悪意ある善人による回顧録

レビューサイトの皮を被り損ねた雑記ブログ

怪盗山猫 第3話

まずは記録をとることとします。思考が千々に乱れるせいで、まとまりのある文章が書けなくて申し訳ありません。

 

***注意はじめ***

以下の文面は言葉遣いに乱れが生じたり、ネタバレにあふれる虞があります。

また、本文は筆者である阿久井善人の独断と偏見に基づいて記されております。

当方が如何な感想を抱いたとしても、議題となっている作品の価値が貶められるはずもなく、読者の皆様のお考えを否定するものではないということを、ここに明記いたします。

***注意おわり***

 

第3話は、山猫のもとにとある女性の捜索依頼が舞い込んでくるも、その女性というのが先日山猫を監視していた人間で、しかもアジアンマフィアの一味だった……などの展開であった。

 

まずドラマの冒頭で回想が入り、山猫と関本刑事が屋上で争っているシーンが映し出された。それから現在のBARストレイ・キャットへと視点がもどり、第2話終了後の続きの話が始まる。「怪盗もの」の物語では、泥棒役が警察などを出し抜いて華麗に対象物を盗み出すことに醍醐味があるが、そこで必ずひとつの疑問にぶち当たる。それは、泥棒側の陣営がこうも毎回警察の目を掻い潜れるのは、何か裏があるからではないか、という疑問である。

 

本作ではその答えを、「警察側にスパイがいる」という形で提示してきた。そのスパイというのが、山猫と対立していると思われていた関本刑事(佐々木蔵之助)である。
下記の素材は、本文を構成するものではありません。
Curated chemical-gene interactions, Comparative Toxicogenomics Database
Organism: Homo sapiens

The compound analog results in decreased localization of protein:
- CD69, ICAM1, IL2RA (PMID 12115659)

Interactions in context:
- the compound analog inhibits the reaction [[Tetradecanoylphorbol Acetate co-treated with Plant Preparations] results in increased activity of IKBKG protein] (PMID 12115659)
- the compound analog inhibits the reaction [[Tetradecanoylphorbol Acetate co-treated with Plant Preparations] results in increased degradation of NFKBIA protein] (PMID 12115659)

Compound: capsiate (MeSH C470213)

(余談だが、佐々木氏を認識した最古のドラマは「天国に一番近い男」(主演・松岡昌宏)である。数年前にDVDレンタルで復刻された本作を見直したときに、しれっと出演していたのに気づいて大層驚いたものである)

 

冒頭における山猫と関本刑事の言い争いは腹がねじれるほど笑わせてもらった。山猫に普段の不満をぶちまけるためだけにフリップに漫画を描いてくるなんて、絵を描いていた光景を思い浮かべると笑いが止まらなくなる。いかにもハードボイルドっぽい刑事かと思いきや、中身は山猫に負けず劣らずふざけたオッサンであった。なんなんだこの人たち。

 

さてドラマ本筋に話を戻すとして。

今回の話では、日本をマネーロンダリングの拠点にしようとたくらむロシアンマフィアと、彼らを壊滅させようとしているアジアンマフィアの抗争が描かれていた。

何年か前に運営会社が破綻して信頼性が大きく揺らいだビットコインなどの架空通貨。なんでも、ロシアでは架空通貨の使用が禁止されているらしいが、日本では法整備をしていないため野放しになっているとのこと。ロシアンマフィアはそこに目をつけ、ロシア国内で処理できない汚い金を日本に密輸して、一旦は架空通貨に両替したうえで再び現金化するという資金洗浄の手法を考え出したらしい。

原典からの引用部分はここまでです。